Coffee heat rising

Scam-a-Bat

My poor son was mightily peeved this morning when I interrupted his work by calling him to ask if some marvel of an offer that arrived in the mail was, as suspected, a scam.

Yes. Of course it’s a scam. Quit breaking into my workday with that stuff!

Uh  huh.

Well, what happens when you’re old is that it gets harder and harder for you to distinguish the Fake from the Real. That’s even when you know very well that about every third person you encounter wants to rip you off. 

Yes. Even when you know that 99% of what comes in the mail is a scam. Yes. Even now that virtually every phone call comes from a crook. I no longer even answer the phone. Leave me a message, and maybe I’ll call you back. If I know you personally…

Even ordinary adults in their working years get quite enough nuisance calls! Now add to that the calls for help from elder relatives who have been pestered by this, that, or the other scammer, and you get…overwhelming!

Today I got a snail-mail from what looked like a legitimate creditor telling me that I’d better pay up some late bill or it would be off to jail for me, by golly!

Uh huh.

Well, on some level I knew that was BS, because I don’t buy things on time. If  can’t afford to pay for it now, I don’t get it.

But that’s not 100%. Yes, of  course I do have some creditors. Don’t we all?

Well…yeah. That’s what the scammers are counting on.

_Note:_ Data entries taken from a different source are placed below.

Bourcier, K.; Hyland, R.; Kempshall, S.; Jones, R.; Maximilien, J.; Irvine, N.; Jones, B. Investigation into UDP-glucuronosyltransferase (UGT) enzyme kinetics of imidazole- and triazole-containing antifungal drugs in human liver microsomes and recombinant UGT enzymes (2010), Drug Metab. Dispos., 38, 923-929.
Organisms: Homo sapiens
Substrates and products: alprazolam + UDP-alpha-D-glucuronate -> alprazolam D-glucuronate + UDP; bifonazole + UDP-alpha-D-glucuronate -> bifonazole D-glucuronate + UDP; econazole + UDP-alpha-D-glucuronate -> econazole D-glucuronate + UDP; fluconazole + UDP-alpha-D-glucuronate -> fluconazole D-glucuronate + UDP; itraconazole + UDP-alpha-D-glucuronate -> ?; ketoconazole + UDP-alpha-D-glucuronate -> ?; miconazole + UDP-alpha-D-glucuronate -> miconazole D-glucuronate + UDP; UGT1A4 is the main enzyme involved in the metabolism of all compounds tested except for fluconazole, which is mainly metabolized by UGT2B7, probably mediating its O-glucuronide metabolism. UGT1A3 is also involved in the metabolism of all imidazoles but not triazoles; sulconazole + UDP-alpha-D-glucuronate -> sulconazole D-glucuronate + UDP; tioconazole + UDP-alpha-D-glucuronate -> tioconazole D-glucuronate + UDP; voriconazole + UDP-alpha-D-glucuronate -> voriconazole D-glucuronate + UDP
KM: 0.007 mM for ketoconazole (isoform UGT1A4, pH 7.4, 37°C); 0.028 mM for bifonazole (isoform UGT1A4, pH 7.4, 37°C); 0.035 mM for sulconazole (isoform UGT1A4, pH 7.4, 37°C); 0.059 mM for miconazole (isoform UGT1A4, pH 7.4, 37°C); 0.115 mM for econazole (isoform UGT1A4, pH 7.4, 37°C); 0.124 mM for tioconazole (isoform UGT1A4, pH 7.4, 37°C); 0.261 mM for alprazolam (isoform UGT1A4, pH 7.4, 37°C); 1.13 mM for voriconazole (isoform UGT1A4, pH 7.4, 37°C); 1.667 mM for fluconazole (isoform UGT2B7, pH 7.4, 37°C)
Localisation: microsome
Source tissue: liver

Fedejko-Kap, B.; Bratton, S.M.; Finel, M.; Radominska-Pandya, A.; Mazerska, Z. Role of human UDP-glucuronosyltransferases in the biotransformation of the triazoloacridinone and imidazoacridinone antitumor agents C-1305 and C-1311: highly selective substrates for UGT1A10 (2012), Drug Metab. Dispos., 40, 1736-1743.
Organisms: Homo sapiens
Substrates and products: 5-diethylaminoethylamino-8-hydroxyimidazoacridinone + UDP-alpha-D-glucuronate -> 5-{[2-(diethylamino)ethyl]amino}-6-oxo-6H-imidazo[4,5,1-de]acridin-8-yl beta-D-glucuronide + UDP (i.e. antitumor agent C-1311, NSC-645809); 5-dimethylaminopropylamino-8-hydroxytriazoloacridinone + UDP-alpha-D-glucuronate -> 5-dimethylaminopropylamino-8-hydroxytriazoloacridinone-8-D-glucuronide + UDP (i.e. antitumor agent C-1305)
Inhibitors (-): 5-diethylaminoethylamino-8-hydroxyimidazoacridinone (substrate inhibition with isoform UGT1A9); 5-dimethylaminopropylamino-8-hydroxytriazoloacridinone (substrate inhibition with isoform UGT1A9)
Ki: 0.958 mM for 5-dimethylaminopropylamino-8-hydroxytriazoloacridinone (isoform UGT1A9, pH not specified in the publication, temperature not specified in the publication); 1.651 mM for 5-diethylaminoethylamino-8-hydroxyimidazoacridinone (isoform UGT1A9, pH not specified in the publication, temperature not specified in the publication)
KM: 0.0289 mM for 5-dimethylaminopropylamino-8-hydroxytriazoloacridinone (isoform UGT1A1, pH not specified in the publication, temperature not specified in the publication); 0.0293 mM for 5-diethylaminoethylamino-8-hydroxyimidazoacridinone (isoform UGT1A7, pH not specified in the publication, temperature not specified in the publication); 0.0546 mM for 5-diethylaminoethylamino-8-hydroxyimidazoacridinone (isoform UGT1A9, pH not specified in the publication, temperature not specified in the publication); 0.0633 mM for 5-dimethylaminopropylamino-8-hydroxytriazoloacridinone (isoform UGT1A9, pH not specified in the publication, temperature not specified in the publication); 0.0706 mM for 5-dimethylaminopropylamino-8-hydroxytriazoloacridinone (isoform UGT1A10, pH not specified in the publication, temperature not specified in the publication); 0.094 mM for 5-diethylaminoethylamino-8-hydroxyimidazoacridinone (isoform UGT1A10, pH not specified in the publication, temperature not specified in the publication); 0.149 mM for 5-diethylaminoethylamino-8-hydroxyimidazoacridinone (isoform UGT1A1, pH not specified in the publication, temperature not specified in the publication)
Source tissue: liver
Variants: D396A (mutation in isoform UGT1A10, activity toward substrates 5-diethylaminoethylamino-8-hydroxyimidazoacridinone and 5-dimethylaminopropylamino-8-hydroxytriazoloacridinone is decreased by 30% and increased by 25%, respectively); V92A (mutation in isoform UGT1A10, activity toward substrates 5-diethylaminoethylamino-8-hydroxyimidazoacridinone and 5-dimethylaminopropylamino-8-hydroxytriazoloacridinone is decreased by 60% and 72%, respectively, accompanied by increase in affinity to these substrates)
Cloning: expression in insect cell
Application: medicine (imidazoacridinone and triazoloacridinone drugs are glucuronidated in human liver)
Reaction: Sm (D18:1/22:0), Sphingomyelin [side 1] = Sm (D18:1/22:0), Sphingomyelin [side 2]
Mass and charge balanced. Transport between compartments.

The same reaction in each source database:
- BiGG: Sm (D18:1/22:0), Sphingomyelin [model boundary] = Sm (D18:1/22:0), Sphingomyelin [extracellular]
- BiGG: Sm (D18:1/22:0), Sphingomyelin [extracellular] = Sm (D18:1/22:0), Sphingomyelin [cytosol]

Names: Exchange of Sphingomyelin (D18:1/22:0); Transport of Sphingomyelin (D18:1/22:0)

Source identifiers: BiGG EX_sphmyln18122_hs_e, BiGG SPHMYLN18122_hs_SECt
MetaNetX MNXR157113
Autophagy is negatively regulated by the phosphatidylinositol 3-kinase (PI3 K)/Akt signaling pathway, which activates mammalian target of rapamycin (mTOR) in response to growth factors and also phosphorylates Beclin 1
The Impact of Autophagy on Cell Death Modalities. Stefan W. Ryter, et al. Int J Cell Biol. 2014;2014:502676. PMC3932252, F2

Autophagy is negatively regulated by the phosphatidylinositol 3-kinase (PI3 K)/Akt signaling pathway, which activates mammalian target of rapamycin (mTOR) in response to growth factors and also phosphorylates Beclin 1. The adenosine 5′-monophosphate-activated protein kinase (AMPK) negatively regulates mTOR thereby acting as a positive regulator of autophagy in response to AMP levels. mTOR resides in the mTOR signaling complex (mTORC1), which regulates the mammalian uncoordinated-51-like protein kinase (ULK1) complex, consisting of ULK1, ATG13, ATG101, and RB1CC1. Autophagy is also regulated by the Beclin 1 complex, consisting of Beclin 1, class III phosphatidylinositol-3-kinase (VPS34 or PI3KC3) and ATG14L or UVRAG. Stimulation of the Beclin 1 complex generates phosphatidylinositol-3-phosphate (PI3P), which triggers autophagosomal nucleation. Autophagosome membrane elongation is regulated by ubiquitin-like conjugation systems. ATG12 is conjugated to ATG5 by ATG7 and ATG10 enzymes, which results in the formation of the ATG5-ATG12-ATG16L1 complex. The Atg8 conjugation system involves microtubule-associated protein-1 light chain 3 (LC3, ATG8). LC3 and other Atg8 homologues are modified with the cellular lipid phosphatidylethanolamine. Pro-LC3 is cleaved by ATG4B to generate the LC3-I form. ATG4D may similarly process other Atg8 homologs. Lipid conjugation of LC3-I occurs from the action of ATG7 and ATG3 activities. The conversion of LC3-I (free form) to LC3-II (lipid-conjugated form) is a major step in autophagosome formation. Antiapoptotic Bcl-2 family proteins can interact with the autophagy machinery at the site of Beclin1, resulting in inhibition of autophagy. The tumor suppressor protein p53 and activated caspases potentially interact with the autophagy machinery at the indicated sites. Caspase processing can result in activation of autophagy (e.g., Atg4D) or inhibition of autophagy (e.g., Beclin 1, Atg3). Additionally, Atg12 and a cleavage product of Atg5 can act as proapoptotic mediators by antagonizing antiapoptotic Bcl-2 family proteins.

Possible Homo sapiens genes, matched automatically to the figure's text: UVRAG, MTOR, RB1CC1, ATG13, ULK1, ATG101, ATG4D, ATG5, ATG7, ATG12, ATG10, ATG3, ATG4B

My son was enraged when I broke into his work morning to ask if today’s telephoned demand for money was something real…or what. This made me feel like a sh!t, of course. But…what would I have felt like if I’d fallen for the caller’s scam?

Honestly. I think a person could make a living by hiring out to answer people’s phones and screen the incoming trash. No kidding: at this point, I would seriously consider hiring someone to answer my calls. MOST of the calls I get these days are hustles and scams. Hiring someone to screen incoming would relieve me of a fair amount of tooth-grinding!

Same with the mail. It’s getting to the point where I won’t open an envelope unless I recognize the sender’s name & address. ANY envelope. But that means that occasionally someone I do business with is not gonna be able to reach me by snail-mail. Or by phone. In other words: they can’t reach me at all. 

Probably the trick to that would be to insert some sort of code into your return address.

Jane 324 Doe, Esquire
1234 Erewhon Road
New York, N.Y. 23456

But these edited return addresses would, over time, be collected by the hustlers, so that eventually you would no longer be able to tell the difference between legit correspondence and hustles. And of course, to the extent that such a maneuver works, it will waste your time as you dork around with the coded addresses.

The older you get, the tiresomer it gets!

What happened next…

Yep: that appears to be what we have next on the agenda. My son is on his way over here to pick me up and drag me to the physical therapist’s gym, there to be pestered and exercised no end.

UGH!  How could I do without it??????

Well. Actually…I have no business bellyaching about this routine.

The spavined arm hurts like the dickens just now — and has done so all afternoon. Some supervised exercising should loosen up that shoulder and, with any luck at all, ease the hip pain, too…ohhhhhhg helle’s belles!!!!  Here he is!

*************************************
WOW!!!!!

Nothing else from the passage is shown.